All lines from the one containing "- Three linked" to the end of the material are to be given again exactly; leave out every line before it.
....
One subsystem of NT5049 (franciscozorrilla/melanie_screen_GEMs), a genome-scale metabolic model of an organism or community that the file does not name: 14 reactions and 6 genes.
The model file names no subsystems; reactions are grouped by the subsystem or pathway that their identifiers have in BiGG, VMH, KEGG or MetaCyc.

- N-Acetyl-D-mannosamine + H2O + Phosphoenolpyruvate → N-Acetylneuraminate + Phosphate in the cytosol. N-Acetylneuraminate pyruvate-lyase (EC 2.5.1.56), encoded by NZ_LR699004_1_4387.
- H2O + Two linked disacharide pentapeptide and tripeptide murein units (uncrosslinked, middle of chain) → D-Alanine + Two linked disacharide tetrapeptide and tripeptide murein units (uncrosslinked, middle of chain) in the periplasm. Murein D,D-carboxypeptidase (murein5p3p) (periplasm) (EC 3.4.16.4), encoded by NZ_LR699004_1_1307.
- H2O + Two linked disacharide tetrapeptide and tripeptide murein units (uncrosslinked, middle of chain) → D-Alanine + Two linked disacharide tripeptide murein units (uncrosslinked, middle of chain) in the periplasm. Murein L,D-carboxypeptidase (murein4p3p) (periplasm) (EC 3.4.17.13), no gene assigned.
- 2 Undecaprenyl-diphospho-N-acetylmuramoyl-(N-acetylglucosamine)-L-ala-D-glu-meso-2,6-diaminopimeloyl-D-ala-D-ala [cytosol] → 2 H+ [cytosol] + 2 Undecaprenyl diphosphate [cytosol] + Two linked disacharide pentapeptide murein units (uncrosslinked, middle of chain) [periplasm]. Murein polymerizing transglycosylase, encoded by NZ_LR699004_1_3759 or NZ_LR699004_1_899.
- Two linked disacharide pentapeptide murein units (uncrosslinked, middle of chain) → D-Alanine + Two disacharide linked murein units, pentapeptide crosslinked tetrapeptide (A2pm->D-ala) (middle of chain) in the periplasm. Murein crosslinking transpeptidase 1A:(A2pm->D-ala) (periplasm), encoded by NZ_LR699004_1_1878.
- H2O + Two disacharide linked murein units, pentapeptide crosslinked tetrapeptide (A2pm->D-ala) (middle of chain) → D-Alanine + Two disacharide linked murein units, tetrapeptide corsslinked tetrapeptide (A2pm->D-ala) (middle of chain) in the periplasm. Murein D,D-carboxypeptidase (murein5px4p) (periplasm) (EC 3.4.16.4), encoded by NZ_LR699004_1_1307.
- H2O + Two disacharide linked murein units, pentapeptide crosslinked tetrapeptide (A2pm->D-ala) (middle of chain) → D-Alanyl-D-alanine + Two disacharide linked murein units, tripeptide crosslinked tetrapeptide (A2pm->D-ala) (middle of chain) in the periplasm. Murein L,D-carboxypeptidase (murein5px4p) (periplasm) (EC 3.4.17.13), no gene assigned.
- Two linked disacharide pentapeptide murein units (uncrosslinked, middle of chain) → D-Alanyl-D-alanine + Two disacharide linked murein units, pentapeptide corsslinked tripeptide (A2pm->A2pm) (middle of chain) in the periplasm. Murein crosslinking transpeptidase 1B:(A2pm->A2pm) (periplasm), encoded by NZ_LR699004_1_1878.
- H2O + Two disacharide linked murein units, pentapeptide corsslinked tripeptide (A2pm->A2pm) (middle of chain) → D-Alanyl-D-alanine + Two disacharide linked murein units, tripeptide crosslinked tripeptide (A2pm->A2pm) (middle of chain) in the periplasm. Murein L,D-carboxypeptidase (murein5px3p) (periplasm) (EC 3.4.17.13), no gene assigned.
- H2O + Two linked disacharide pentapeptide murein units (uncrosslinked, middle of chain) → D-Alanine + Two linked disacharide pentapeptide and tetrapeptide murein units (uncrosslinked, middle of chain) in the periplasm. Murein D,D-carboxypeptidase (murein5p5p) (periplasm) (EC 3.4.16.4), encoded by NZ_LR699004_1_1307.
- H2O + Two linked disacharide pentapeptide and tetrapeptide murein units (uncrosslinked, middle of chain) → D-Alanine + Two linked disacharide tetrapeptide murein units (uncrosslinked, middle of chain) in the periplasm. Murein D,D-carboxypeptidase (murein5p4p) (periplasm) (EC 3.4.16.4), encoded by NZ_LR699004_1_1307.
- Undecaprenyl-diphospho-N-acetylmuramoyl-(N-acetylglucosamine)-L-ala-D-glu-meso-2,6-diaminopimeloyl-D-ala-D-ala [cytosol] + Two linked disacharide pentapeptide murein units (uncrosslinked, middle of chain) [periplasm] → H+ [cytosol] + Undecaprenyl diphosphate [cytosol] + Three linked disacharide pentapeptide murein units (uncrosslinked, middle of chain) [periplasm]. Murein polymerizing transglycosylase 2 (three linked units), encoded by NZ_LR699004_1_3768.
- Three linked disacharide pentapeptide murein units (uncrosslinked, middle of chain) → 2 D-Alanine + Three disacharide linked murein units (pentapeptide crosslinked tetrapeptide (A2pm->D-ala) tetrapeptide corsslinked tetrapeptide (A2pm->D-ala)) (middle of chain) in the periplasm. Murein crosslinking transpeptidase 1A:(A2pm->D-ala) (periplasm), encoded by NZ_LR699004_1_1878.
- H2O + Three disacharide linked murein units (pentapeptide crosslinked tetrapeptide (A2pm->D-ala) tetrapeptide corsslinked tetrapeptide (A2pm->D-ala)) (middle of chain) → D-Alanine + Three disacharide linked murein units (tetrapeptide crosslinked tetrapeptide (A2pm->D-ala) & tetrapeptide corsslinked tetrapeptide (A2pm->D-ala)) (middle of chain) in the periplasm. Murein D,D-carboxypeptidase (murein5px4px4p) (periplasm) (EC 3.4.16.4), encoded by NZ_LR699004_1_1307.

Subsystem: Murein Biosynthesis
....
*ANSWER*.
- Three linked disacharide pentapeptide murein units (uncrosslinked, middle of chain) → 2 D-Alanine + Three disacharide linked murein units (pentapeptide crosslinked tetrapeptide (A2pm->D-ala) tetrapeptide corsslinked tetrapeptide (A2pm->D-ala)) (middle of chain) in the periplasm. Murein crosslinking transpeptidase 1A:(A2pm->D-ala) (periplasm), encoded by NZ_LR699004_1_1878.
- H2O + Three disacharide linked murein units (pentapeptide crosslinked tetrapeptide (A2pm->D-ala) tetrapeptide corsslinked tetrapeptide (A2pm->D-ala)) (middle of chain) → D-Alanine + Three disacharide linked murein units (tetrapeptide crosslinked tetrapeptide (A2pm->D-ala) & tetrapeptide corsslinked tetrapeptide (A2pm->D-ala)) (middle of chain) in the periplasm. Murein D,D-carboxypeptidase (murein5px4px4p) (periplasm) (EC 3.4.16.4), encoded by NZ_LR699004_1_1307.

Subsystem: Murein Biosynthesis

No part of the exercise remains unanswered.